Я достала из своего стола все Люсины записи и фотографии с его
надписями, которые он привез мне из Сталинграда. Тут были и его записные
книжки, и наброски рассказов, и один новый сценарий о Шостаковиче. Тут было
и длинное печальное прощальное письмо Люси, которое он дал мне в день
рождения -- на память о нем.
"А я люблю его!" -- сказала, наконец, я, обретя дар речи. "Любишь!" --
выкрикнул отец с невыразимой злостью к самому этому слову -- и я получила
две пощечины, -- впервые в своей жизни. "Подумайте, няня, до чего она
дошла!" -- он не мог больше сдерживаться, -- "Идет такая война, а она
занята....!" и он произнес грубые мужицкие слова, -- других слов он не
находил...
"Нет, нет, нет" -- повторяла моя няня, стоя в углу и отмахиваясь от
чего-то страшного пухлой своей рукой, -- "Нет, нет, нет!"
"Как так -- нет?!" -- не унимался отец, хотя после пощечин он уже
выдохся и стал говорить спокойнее, -- "Как так нет, я все знаю!" И, взглянув
на меня, произнес то, что сразило меня наповал: "Ты бы посмотрела на себя --
кому ты нужна?! У него кругом бабы, дура!" И ушел к себе в столовую, забрав
все, чтобы прочитать своими глазами.
...
Весной 1944 года я вышла замуж. Мой первый муж, студент, как и я, был
знакомый мне еще давно, -- мы учились в одной и той же школе. Он был еврей,
и это не устраивало моего отца. Но он как-то смирился с этим, ему не
хотелось опять перегибать палку, -- и поэтому он дал мне согласие на этот
брак.
Я ездила к отцу специально для разговора об этом шаге. С ним вообще
стало трудно говорить. Он был раз и навсегда мной недоволен, он был во мне
разочарован.
Был май, все цвело кругом у него на даче -- кипела черемуха, было тихо,
пчелы жужжали... "Значит, замуж хочешь?" -- сказал он. Потом долго молчал,
смотрел на деревья... "Да, весна...", -- сказал он вдруг. И добавил: "Черт с
тобой, делай, что хочешь..."
В этой фразе было очень много. Она означала, что он не будет
препятствовать, и благодаря этому мы три года прожили безбедно, имели
возможность оба спокойно учиться. Я беззаботно родила ребенка и не думала о
нем -- его растили две няни -- моя и та, которая вырастила Яшину Гулю, мою
племянницу.
Только на одном отец настоял -- чтобы мой муж не появлялся у него в
доме. Нам дали квартиру в городе, -- да мы были и довольны этим... И лишь
одного он нас лишил -- своего радушия, любви, человеческого отношения. Он ни
разу не встретился с моим первым мужем, и твердо сказал, что этого не будет.
"Слишком он расчетлив, твой молодой человек"... -- говорил он мне.
"Смотри-ка, на фронте ведь страшно, там стреляют, -- а он, видишь, в тылу
окопался..." Я молчала и не настаивала на встрече, она плохо бы кончилась...
...
9-го мая 1945 года, когда по радио объявили о конце войны, -- я
позвонила отцу. Было раннее утро. Я ужасно волновалась, -- в Москве было
шумно, весело, уже все знали о победе... "Папа, поздравляю тебя, победа!" --
смогла только сказать я, и мне захотелось плакать.

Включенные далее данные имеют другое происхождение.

Pathway: Biosynthesis of secondary metabolites - Rathayibacter tanaceti (part 2 of 2)
KEGG pathway rte01110
Organism: Rathayibacter tanaceti (Prokaryotes > Bacteria > Actinomycetota > Rathayibacter)
Only part of this genome's gene assignments is listed here.

[Further reactions]
- L-4-Hydroxyphenylglycine + L-Arginine + L-Serine <=> Nocardicin G. 5 ATP + 3 L-4-Hydroxyphenylglycine + L-Arginine + L-Serine + H2O <=> 5 AMP + 5 Diphosphate + Nocardicin G + L-4-Hydroxyphenylglycyl-L-arginine (R10880). Catalysed by MbtH protein: GSU10_05925.
- O-Phospho-L-serine <=> N-[(2S)-2-Amino-2-carboxyethyl]-L-glutamate. O-Phospho-L-serine + L-Glutamate <=> N-[(2S)-2-Amino-2-carboxyethyl]-L-glutamate + Orthophosphate (R11705, EC 2.5.1.140). Catalysed by N-(2-amino-2-carboxyethyl)-L-glutamate synthase: sbnA (GSU10_11145).
- 3-Methyl-2-oxobutanoic acid <=> 2-Dehydropantoate. 5,10-Methylenetetrahydrofolate + 3-Methyl-2-oxobutanoic acid + H2O <=> Tetrahydrofolate + 2-Dehydropantoate (R01226, EC 2.1.2.11). Catalysed by 3-methyl-2-oxobutanoate hydroxymethyltransferase: panB (GSU10_07740).
- L-Homoserine <=> O-Phospho-L-homoserine. ATP + L-Homoserine <=> ADP + O-Phospho-L-homoserine (R01771, EC 2.7.1.39). Catalysed by homoserine kinase: GSU10_09610.
- O-Phospho-L-homoserine <=> L-Threonine. O-Phospho-L-homoserine + H2O <=> L-Threonine + Orthophosphate (R01466, EC 4.2.3.1). Catalysed by threonine synthase: GSU10_09615.
- Prephenate <=> Phenylpyruvate. Prephenate <=> Phenylpyruvate + H2O + CO2 (R01373, EC 4.2.1.51). Catalysed by prephenate dehydratase: pheA (GSU10_12300).
- Phenylpyruvate <=> L-Phenylalanine. L-Phenylalanine + 2-Oxoglutarate <=> Phenylpyruvate + L-Glutamate (R00694, EC 2.6.1.1). Catalysed by aspartate aminotransferase: GSU10_03145.
- L-Arogenate <=> L-Phenylalanine. L-Arogenate <=> L-Phenylalanine + H2O + CO2 (R00691, EC 4.2.1.51). Catalysed by prephenate dehydratase: pheA.
- trans,trans-Farnesyl diphosphate <=> di-trans,poly-cis-Undecaprenyl diphosphate. trans,trans-Farnesyl diphosphate + 8 Isopentenyl diphosphate <=> di-trans,poly-cis-Undecaprenyl diphosphate + 8 Diphosphate (R06447, EC 2.5.1.31). Catalysed by undecaprenyl diphosphate synthase: GSU10_08825.
- Acetyl-CoA <=> Malonyl-CoA. ATP + Acetyl-CoA + HCO3- <=> ADP + Orthophosphate + Malonyl-CoA (R00742, EC 6.4.1.2). Catalysed by acetyl-CoA/propionyl-CoA/long-chain acyl-CoA carboxylase, biotin carboxylase, biotin carboxyl carrier protein: GSU10_10595.
- Acetate <=> Acetyl-CoA. ATP + Acetate + CoA <=> AMP + Diphosphate + Acetyl-CoA (R00235, EC 6.2.1.1). Catalysed by acetyl-CoA synthetase: acs (GSU10_00590), acs (GSU10_04145), GSU10_14790.
- Propanoyl-CoA + Acetyl-CoA <=> 2-Methylacetoacetyl-CoA. Propanoyl-CoA + Acetyl-CoA <=> CoA + 2-Methylacetoacetyl-CoA (R00927, EC 2.3.1.16). Catalysed by acetyl-CoA acyltransferase: GSU10_07600.
- cis-beta-D-Glucosyl-2-hydroxycinnamate <=> cis-2-Hydroxycinnamate. cis-beta-D-Glucosyl-2-hydroxycinnamate + H2O <=> cis-2-Hydroxycinnamate + D-Glucose (R04998, EC 3.2.1.21). Catalysed by beta-glucosidase: GSU10_13410; beta-glucosidase: GSU10_04685, GSU10_10950.
- Malonyl-CoA <=> Dodecanoyl-[acyl-carrier protein]. Malonyl-CoA + Acetyl-CoA <=> Dodecanoyl-[acyl-carrier protein] (R11671). Catalysed by 3-oxoacyl-[acyl-carrier protein] reductase: GSU10_11120.
- L-Aspartate <=> Oxaloacetate. L-Aspartate + 2-Oxoglutarate <=> Oxaloacetate + L-Glutamate (R00355, EC 2.6.1.1). Catalysed by aspartate aminotransferase: GSU10_03145.
- Phosphoenolpyruvate + Glycerone <=> Pyruvate + Glycerone phosphate (R01012, EC 2.7.1.121). Catalysed by phosphoenolpyruvate---glycerone phosphotransferase subunit DhaK: dhaK (GSU10_06530).
- Pyruvate <=> Phosphoenolpyruvate. ATP + Pyruvate <=> ADP + Phosphoenolpyruvate (R00200, EC 2.7.1.40). Catalysed by pyruvate kinase: pyk (GSU10_07000).
- Pyruvate <=> Acetyl-CoA. Pyruvate + CoA + NAD+ <=> Acetyl-CoA + CO2 + NADH + H+ (R00209, EC 1.2.1.104). Catalysed by pyruvate dehydrogenase E1 component: aceE (GSU10_08620); dihydrolipoyl dehydrogenase: lpdA; pyruvate dehydrogenase E2 component (dihydrolipoyllysine-residue acetyltransferase): sucB (GSU10_07705).
- Oxaloacetate <=> Phosphoenolpyruvate. GTP + Oxaloacetate <=> GDP + Phosphoenolpyruvate + CO2 (R00431, EC 4.1.1.32). Catalysed by phosphoenolpyruvate carboxykinase (GTP): GSU10_10770.
- Oxaloacetate <=> Phosphoenolpyruvate. ITP + Oxaloacetate <=> IDP + Phosphoenolpyruvate + CO2 (R00726, EC 4.1.1.32). Catalysed by phosphoenolpyruvate carboxykinase (GTP): GSU10_10770.
- L-Tyrosine <=> 3-(4-Hydroxyphenyl)pyruvate. L-Tyrosine + 2-Oxoglutarate <=> 3-(4-Hydroxyphenyl)pyruvate + L-Glutamate (R00734, EC 2.6.1.1). Catalysed by aspartate aminotransferase: GSU10_03145.
- Isopentenyl diphosphate + Geranyl diphosphate <=> 2-cis,6-trans-Farnesyl diphosphate. Geranyl diphosphate + Isopentenyl diphosphate <=> 2-cis,6-trans-Farnesyl diphosphate + Diphosphate (R08528, EC 2.5.1.68). Catalysed by short-chain Z-isoprenyl diphosphate synthase: GSU10_10030.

"Да, победа!" -- сказал он. -- "Спасибо. Поздравляю тебя! Как ты себя
чувствуешь?" Я чувствовала себя великолепно, как все в Москве в тот день!
...
Отец был, конечно, доволен, что я рассталась со своим первым мужем,
который ему никогда не нравился. Он несколько стал мягче со мной после
этого, но ненадолго. Все-таки, я его раздражала, -- из меня получилось
совсем не то, чего бы ему хотелось. Но к сыну моему он относился с
нежностью.
Летом, 1947 года, он пригласил меня отдыхать в августе вместе с ним в
Сочи, на "Холодной речке". Впервые после многих лет мы провели вдвоем
какое-то время: три недели. Это было приятно и печально, -- и бесконечно
трудно...
Я опять никак не могла привыкнуть к его перевернутому режиму, -- полдня
он спал, часа в три был завтрак, часов в десять вечера -- обед и долгие
полуночные бдения с товарищами.
...
Поезд остановили где-то не
доезжая вокзала, в Подмосковье; туда подали машины -- опять же, чтобы не
ехать в город, где масса народа. Бегал и суетился генерал Власик, --
ожиревший, опухший от важности и коньяка. Пыхтели и прочие, разжиревшие на
тучных казенных харчах -- генералы и полковники из охраны. Их ехал целый
поезд -- свита, двор, прихлебатели. Отец скрежетал зубами, глядя на них, и
не упускал случая, чтобы накинуться на них с какими-нибудь грубыми окриками.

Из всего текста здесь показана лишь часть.